If a line in the listing carries the word "acylglycerophosphotidate", return a copy of that line.
=== Section Start ===
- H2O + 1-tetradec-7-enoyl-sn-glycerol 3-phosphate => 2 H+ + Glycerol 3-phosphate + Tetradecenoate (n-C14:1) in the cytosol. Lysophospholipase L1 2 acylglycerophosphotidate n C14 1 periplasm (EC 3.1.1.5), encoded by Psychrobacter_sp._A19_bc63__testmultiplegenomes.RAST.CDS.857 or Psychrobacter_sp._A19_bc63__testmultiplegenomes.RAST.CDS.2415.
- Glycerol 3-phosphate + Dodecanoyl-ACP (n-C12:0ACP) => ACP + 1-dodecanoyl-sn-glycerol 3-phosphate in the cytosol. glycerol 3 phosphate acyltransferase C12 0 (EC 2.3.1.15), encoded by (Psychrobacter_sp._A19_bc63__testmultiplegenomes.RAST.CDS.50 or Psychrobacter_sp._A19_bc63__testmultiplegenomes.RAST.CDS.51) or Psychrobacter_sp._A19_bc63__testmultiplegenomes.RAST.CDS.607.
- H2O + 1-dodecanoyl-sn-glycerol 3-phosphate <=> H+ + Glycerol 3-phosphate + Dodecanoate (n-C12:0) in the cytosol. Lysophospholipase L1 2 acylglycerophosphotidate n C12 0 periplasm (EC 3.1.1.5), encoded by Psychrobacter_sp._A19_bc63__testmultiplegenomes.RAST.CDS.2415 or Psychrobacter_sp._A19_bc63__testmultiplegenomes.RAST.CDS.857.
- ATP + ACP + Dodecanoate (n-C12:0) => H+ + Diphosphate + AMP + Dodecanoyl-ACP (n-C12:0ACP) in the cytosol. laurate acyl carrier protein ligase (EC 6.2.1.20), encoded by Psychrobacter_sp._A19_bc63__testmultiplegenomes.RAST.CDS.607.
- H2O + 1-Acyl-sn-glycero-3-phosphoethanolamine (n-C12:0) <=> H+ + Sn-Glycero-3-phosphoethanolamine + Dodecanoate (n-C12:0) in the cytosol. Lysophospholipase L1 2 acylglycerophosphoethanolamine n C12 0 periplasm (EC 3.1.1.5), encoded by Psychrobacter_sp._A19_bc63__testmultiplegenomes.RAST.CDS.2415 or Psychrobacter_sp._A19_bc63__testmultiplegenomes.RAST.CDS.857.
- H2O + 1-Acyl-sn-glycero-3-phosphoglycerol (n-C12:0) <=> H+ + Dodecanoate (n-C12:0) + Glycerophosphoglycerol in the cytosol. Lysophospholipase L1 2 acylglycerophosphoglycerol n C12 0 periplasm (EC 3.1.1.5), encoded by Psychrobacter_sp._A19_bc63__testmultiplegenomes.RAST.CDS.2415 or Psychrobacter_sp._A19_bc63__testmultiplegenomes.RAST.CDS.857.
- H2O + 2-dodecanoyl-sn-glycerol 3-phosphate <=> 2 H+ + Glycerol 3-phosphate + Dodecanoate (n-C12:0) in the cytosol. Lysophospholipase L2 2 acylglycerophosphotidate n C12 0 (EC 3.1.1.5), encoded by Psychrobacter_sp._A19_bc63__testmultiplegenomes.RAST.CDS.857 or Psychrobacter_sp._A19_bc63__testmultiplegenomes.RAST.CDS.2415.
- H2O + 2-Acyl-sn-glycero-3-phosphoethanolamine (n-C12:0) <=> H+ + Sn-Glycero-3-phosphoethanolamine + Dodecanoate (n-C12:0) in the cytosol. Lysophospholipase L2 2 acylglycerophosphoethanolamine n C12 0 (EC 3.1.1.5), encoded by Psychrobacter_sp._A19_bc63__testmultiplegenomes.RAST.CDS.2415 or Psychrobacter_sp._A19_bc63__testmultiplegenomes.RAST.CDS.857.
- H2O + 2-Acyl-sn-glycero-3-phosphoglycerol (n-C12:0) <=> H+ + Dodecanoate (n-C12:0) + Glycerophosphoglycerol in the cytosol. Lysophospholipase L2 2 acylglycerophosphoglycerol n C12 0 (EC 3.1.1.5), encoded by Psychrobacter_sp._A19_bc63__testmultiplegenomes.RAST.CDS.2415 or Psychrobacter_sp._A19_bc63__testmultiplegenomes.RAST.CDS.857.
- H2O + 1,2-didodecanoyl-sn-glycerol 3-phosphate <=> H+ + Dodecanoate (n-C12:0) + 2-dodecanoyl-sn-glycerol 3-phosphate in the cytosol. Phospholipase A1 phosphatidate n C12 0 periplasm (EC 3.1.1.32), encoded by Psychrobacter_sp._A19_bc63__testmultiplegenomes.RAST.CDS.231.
=== Section End ===
=== Section Start ===
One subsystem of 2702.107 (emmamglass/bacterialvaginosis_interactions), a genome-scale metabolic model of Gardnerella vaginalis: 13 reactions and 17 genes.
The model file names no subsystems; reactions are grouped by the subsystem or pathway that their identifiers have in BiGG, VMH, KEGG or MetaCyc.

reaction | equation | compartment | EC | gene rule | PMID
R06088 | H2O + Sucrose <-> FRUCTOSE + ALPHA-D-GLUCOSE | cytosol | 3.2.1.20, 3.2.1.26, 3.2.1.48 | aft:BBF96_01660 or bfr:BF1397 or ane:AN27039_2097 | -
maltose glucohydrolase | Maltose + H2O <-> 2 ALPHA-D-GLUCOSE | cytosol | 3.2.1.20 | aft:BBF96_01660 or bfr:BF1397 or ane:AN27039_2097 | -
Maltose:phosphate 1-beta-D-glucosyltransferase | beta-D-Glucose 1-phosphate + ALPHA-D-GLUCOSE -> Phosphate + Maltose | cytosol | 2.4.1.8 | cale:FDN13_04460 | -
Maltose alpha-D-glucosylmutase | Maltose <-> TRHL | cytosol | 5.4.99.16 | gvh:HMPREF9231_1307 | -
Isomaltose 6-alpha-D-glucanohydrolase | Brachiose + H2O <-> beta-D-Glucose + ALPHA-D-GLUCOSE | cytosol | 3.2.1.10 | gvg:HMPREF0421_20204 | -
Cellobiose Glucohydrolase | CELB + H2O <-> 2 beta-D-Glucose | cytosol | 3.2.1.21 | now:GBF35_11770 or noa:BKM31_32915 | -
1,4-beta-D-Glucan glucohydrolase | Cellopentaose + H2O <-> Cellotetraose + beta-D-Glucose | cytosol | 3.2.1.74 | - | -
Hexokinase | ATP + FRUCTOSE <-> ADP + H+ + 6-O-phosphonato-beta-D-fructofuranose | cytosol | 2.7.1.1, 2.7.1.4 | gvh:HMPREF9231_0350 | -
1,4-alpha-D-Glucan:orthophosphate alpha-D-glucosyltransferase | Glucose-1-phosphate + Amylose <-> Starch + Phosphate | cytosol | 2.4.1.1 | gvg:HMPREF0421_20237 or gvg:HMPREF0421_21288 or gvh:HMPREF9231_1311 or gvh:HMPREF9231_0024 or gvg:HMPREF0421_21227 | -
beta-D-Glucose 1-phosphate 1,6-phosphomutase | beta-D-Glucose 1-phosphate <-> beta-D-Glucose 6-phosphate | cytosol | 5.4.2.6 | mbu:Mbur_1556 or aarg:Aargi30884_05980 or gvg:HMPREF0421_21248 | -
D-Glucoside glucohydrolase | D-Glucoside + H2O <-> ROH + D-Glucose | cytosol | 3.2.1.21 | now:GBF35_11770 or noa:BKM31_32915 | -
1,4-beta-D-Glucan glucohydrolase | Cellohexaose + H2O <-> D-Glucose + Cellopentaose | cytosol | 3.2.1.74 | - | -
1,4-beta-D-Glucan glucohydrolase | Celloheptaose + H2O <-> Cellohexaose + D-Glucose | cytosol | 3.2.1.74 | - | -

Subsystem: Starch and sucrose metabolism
=== Section End ===
▸ **YOUR SOLUTION**
- H2O + 1-tetradec-7-enoyl-sn-glycerol 3-phosphate => 2 H+ + Glycerol 3-phosphate + Tetradecenoate (n-C14:1) in the cytosol. Lysophospholipase L1 2 acylglycerophosphotidate n C14 1 periplasm (EC 3.1.1.5), encoded by Psychrobacter_sp._A19_bc63__testmultiplegenomes.RAST.CDS.857 or Psychrobacter_sp._A19_bc63__testmultiplegenomes.RAST.CDS.2415.
- H2O + 1-dodecanoyl-sn-glycerol 3-phosphate <=> H+ + Glycerol 3-phosphate + Dodecanoate (n-C12:0) in the cytosol. Lysophospholipase L1 2 acylglycerophosphotidate n C12 0 periplasm (EC 3.1.1.5), encoded by Psychrobacter_sp._A19_bc63__testmultiplegenomes.RAST.CDS.2415 or Psychrobacter_sp._A19_bc63__testmultiplegenomes.RAST.CDS.857.
- H2O + 2-dodecanoyl-sn-glycerol 3-phosphate <=> 2 H+ + Glycerol 3-phosphate + Dodecanoate (n-C12:0) in the cytosol. Lysophospholipase L2 2 acylglycerophosphotidate n C12 0 (EC 3.1.1.5), encoded by Psychrobacter_sp._A19_bc63__testmultiplegenomes.RAST.CDS.857 or Psychrobacter_sp._A19_bc63__testmultiplegenomes.RAST.CDS.2415.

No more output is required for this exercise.